GO term: mRNA methylguanosine-cap decapping
Species: Mus musculus
Database: Gene Ontology annotations
Description: Cleavage of the 5'-methylguanosine-cap of an mRNA. The methylguanosine-cap is present at the 5'-end of eukaryotic mRNAs. Decapping inactivates translation initiation and promotes 5'-to-3' decay of mRNA.
Identifier: GO:0110156
Parent terms: is a mRNA metabolic process; is a RNA decapping
Child terms with annotated genes: deadenylation-dependent decapping of nuclear-transcribed mRNA (13); deadenylation-independent decapping of nuclear-transcribed mRNA (5)
Aspect: biological process
Evidence codes: IEA electronic annotation; ISO sequence orthology; NAS non-traceable author statement

Genes annotated directly (3):
- Dcp1a (decapping mRNA 1A): involved in, IEA; ISO
- Dcps (decapping enzyme, scavenger): involved in, NAS PMID:15068804; IEA; ISO
- Nudt12 (nudix hydrolase 12): involved in, IEA; ISO

Complexes and other annotated entities (1):
- Dcps decapping scavenger complex: involved in, NAS PMID:15068804

Further genes annotated to more specific terms (14):
- Caprin1 (cell cycle associated protein 1)
- Cnot4 (CCR4-NOT transcription complex, subunit 4)
- Cnot7 (CCR4-NOT transcription complex, subunit 7)
- Dcp1b (decapping mRNA 1B)
- Dcp2 (decapping mRNA 2)
- Edc3 (enhancer of mRNA decapping 3)
- Edc4 (enhancer of mRNA decapping 4)
- Epha4 (Eph receptor A4)
- Fmr1 (fragile X messenger ribonucleoprotein 1)
- Lsm1 (LSM1 homolog, mRNA degradation associated)
- Noct (nocturnin)
- Pan3 (PAN3 poly(A) specific ribonuclease subunit)
- Patl1 (protein associated with topoisomerase II homolog 1 (yeast))
- Patl2 (protein associated with topoisomerase II homolog 2 (yeast))
Disease: hyperlipoproteinemia type V
Species: Homo sapiens
Database: Rat Genome Database disease ontology annotations
Description: A severe type of hyperlipidemia, sometimes familial, that is characterized by the elevation of both plasma CHYLOMICRONS and TRIGLYCERIDES contained in VERY-LOW-DENSITY LIPOPROTEINS. Type V hyperlipoproteinemia is often associated with DIABETES MELLITUS and is not caused by reduced LIPOPROTEIN LIPASE activity as in HYPERLIPOPROTEINEMIA TYPE I .
Identifier: DOID:1171
Synonyms: familial hyperlipoproteinemia type 5; familial hyperlipoproteinemia type V; Fredrickson type V lipaemia; hyperchylomicronemia late onset; Hyperchylomicronemia With Hyperprebetalipoproteinemia, Familial; Hyperlipemia, Combined Fat And Carbohydrate Induced
Parent terms: is a familial hyperlipidemia; is a Hypertriglyceridemia; is a Hyperlipoproteinemias
Evidence codes: EXP inferred from experiment; IAGP association of genotype and phenotype

Genes annotated directly (1):
- APOA5 (apolipoprotein A5): EXP from CTD; IAGP from ClinVar; IAGP from OMIM; 3 more
Disease: Gerstmann-Straussler-Scheinker syndrome
Species: Homo sapiens
Database: Alliance of Genome Resources disease annotations
Description: A prion disease characterized by adult onset of memory loss, dementia, ataxia, and pathologic deposition of amyloid-like plaques in the brain.
Identifier: DOID:4249
Synonyms: cerebellar ataxia, progressive dementia, and amyloid deposits in CNS; cerebral amyloidosis with spongiform encephalopathy; Gerstmann-Straussler disease; Gerstmann-Straussler diseases; Gerstmann-Straussler inherited spongiform encephalopathy; Gerstmann-Straussler-Scheinker disease
Parent terms: is a dementia; is a prion disease; is a Nervous System Heredodegenerative Disorders
Evidence codes: IAGP association of genotype and phenotype; IEA electronic annotation

Associated genes (1):
- PRNP (prion protein (Kanno blood group)): implicated, IAGP | implicated via orthology, IEA based on Prnp (Mmu)
Syndactyly of fingers
Homo sapiens, Enrichr library DisGeNET

Set type: genes associated with a disease
Resource: https://www.disgenet.org

Genes (72):
HDAC4, IFT43, FGFR3, TWIST1, FLNB, PTDSS1, PNPLA6, OFD1, TP63, GRIP1, SPECC1L, RIPK4, GPC4, FGD1, CHRNG, BHLHA9, NOG, GJA1, FGFR2, ERF, RBPJ, CKAP2L, PIK3CA, PTEN, DLX5,
CDH3, IFT122, ARHGAP31, FREM2, NECTIN1, CTNND1, SEM1, EOGT, RAB23, MEGF8, WNT10B, FERMT1, RB1, VPS13B, NOTCH1, GLI3, IRF6, RPL10, IFT52, COL7A1, LMBR1, SMOC1, AKT1, DLX6, SHH,
FLI1, WDR35, DOCK6, APC, BCOR, FRAS1, SMO, CDH1, KIF7, DHODH, DLL4, EFNB1, WDR19, FGFR1, NAA10, LRP4, TCTN3, HOXD13, PHGDH, PORCN, GPC3, BTRC
Set: CPNE5
Species: Homo sapiens
Database: Harmonizome dataset Pathway Commons Protein-Protein Interactions
Description: copine V. Calcium-dependent membrane-binding proteins may regulate molecular events at the interface of the cell membrane and cytoplasm. This gene is one of several genes that encode a calcium-dependent protein containing two N-terminal type II C2 domains and an integrin A domain-like sequence in the C-terminus. Sequence analysis identified multiple alternatively spliced transcript variants but their full-length natures could not be determined. [provided by RefSeq, Jul 2008] (NCBI Entrez Gene Database, 57699)
Link: http://www.ncbi.nlm.nih.gov/gene/57699
Set type: interacting protein
Association: protein-protein associations from low-throughput or high-throughput protein-protein interaction data
Measurement: association by data aggregation

Genes (1):
UBC
Organism: Homo sapiens
Source: Alliance of Genome Resources disease annotations
Evidence codes: IAGP association of genotype and phenotype; IEA electronic annotation

Associated genes (1):
- DRC1 (dynein regulatory complex subunit 1): implicated via orthology, IEA based on Drc1 (Mmu) | implicated, IAGP

Disease: primary ciliary dyskinesia 21
A primary ciliary dyskinesia that is characterized by autosomal recessive inheritance with a missing Nexin link, infantile onset of chronic sinopulmonary infections, and has material basis in homozygous mutation in the DRC1 gene on chromosome 2p23.
Identifier: DOID:0110596
Synonyms: CILD21; primary ciliary dyskinesia 21 without situs inversus
Parent terms: is a primary ciliary dyskinesia
tail precursor cell(WBbt:0008409)
Caenorhabditis elegans, WormEnrichr library Anatomic Associations WormBase 2018

Set type: genes associated with an anatomical structure

Genes (20):
- alr-1 (Homeobox ARX homolog alr-1)
- cdh-3 (Cadherin-3)
- ceh-16 (Homeobox protein engrailed-like ceh-16)
- ceh-20 (Homeobox protein ceh-20)
- cye-1 (G1/S-specific cyclin-E)
- dpy-22 (Mediator of RNA polymerase II transcription subunit 12)
- egl-18 (Putative transcription factor egl-18)
- egl-43 (Zinc finger protein egl-43)
- let-19 (Mediator of RNA polymerase II transcription subunit 13)
- let-526 (ARID domain-containing protein)
- lin-17 (Frizzled-4)
- nhr-168 (Nuclear Hormone Receptor family)
- nhr-25 (Nuclear hormone receptor family member nhr-25)
- pak-1 (Serine/threonine-protein kinase pak-1)
- pax-3 (Paired box protein 3 homolog)
- pbrm-1 (Bromo domain-containing protein;HMG box domain-containing protein)
- peb-1 (FLYWCH-type zinc finger-containing protein peb-1)
- psa-3 (Transcriptional coregulator psa-3)
- tcl-2 (T-cell defective protein 2)
- tlp-1 (Zinc finger protein tlp-1)
Set: NONHOMOLOGOUS END JOINING COMPLEX
Species: Homo sapiens
Database: Enrichr library COMPARTMENTS Curated 2025
Set type: proteins located in a subcellular compartment
Resource: https://compartments.jensenlab.org/Search

Genes (9):
- ATP23 (ATP23 metallopeptidase and ATP synthase assembly factor homolog)
- DCLRE1C (DNA cross-link repair 1C)
- LIG4 (DNA ligase 4)
- NHEJ1 (non-homologous end joining factor 1)
- PAXX (PAXX non-homologous end joining factor)
- PRKDC (protein kinase, DNA-activated, catalytic subunit)
- XRCC4 (X-ray repair cross complementing 4)
- XRCC5 (X-ray repair cross complementing 5)
- XRCC6 (X-ray repair cross complementing 6)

# [Problem description]
Beginning with the line containing "- Dcps decapping" and ending with the line containing "Identifier: DOID:1171", extract those lines exactly from the listing above, and only those.

# [Task solution]
- Dcps decapping scavenger complex: involved in, NAS PMID:15068804

Further genes annotated to more specific terms (14):
- Caprin1 (cell cycle associated protein 1)
- Cnot4 (CCR4-NOT transcription complex, subunit 4)
- Cnot7 (CCR4-NOT transcription complex, subunit 7)
- Dcp1b (decapping mRNA 1B)
- Dcp2 (decapping mRNA 2)
- Edc3 (enhancer of mRNA decapping 3)
- Edc4 (enhancer of mRNA decapping 4)
- Epha4 (Eph receptor A4)
- Fmr1 (fragile X messenger ribonucleoprotein 1)
- Lsm1 (LSM1 homolog, mRNA degradation associated)
- Noct (nocturnin)
- Pan3 (PAN3 poly(A) specific ribonuclease subunit)
- Patl1 (protein associated with topoisomerase II homolog 1 (yeast))
- Patl2 (protein associated with topoisomerase II homolog 2 (yeast))
Disease: hyperlipoproteinemia type V
Species: Homo sapiens
Database: Rat Genome Database disease ontology annotations
Description: A severe type of hyperlipidemia, sometimes familial, that is characterized by the elevation of both plasma CHYLOMICRONS and TRIGLYCERIDES contained in VERY-LOW-DENSITY LIPOPROTEINS. Type V hyperlipoproteinemia is often associated with DIABETES MELLITUS and is not caused by reduced LIPOPROTEIN LIPASE activity as in HYPERLIPOPROTEINEMIA TYPE I .
Identifier: DOID:1171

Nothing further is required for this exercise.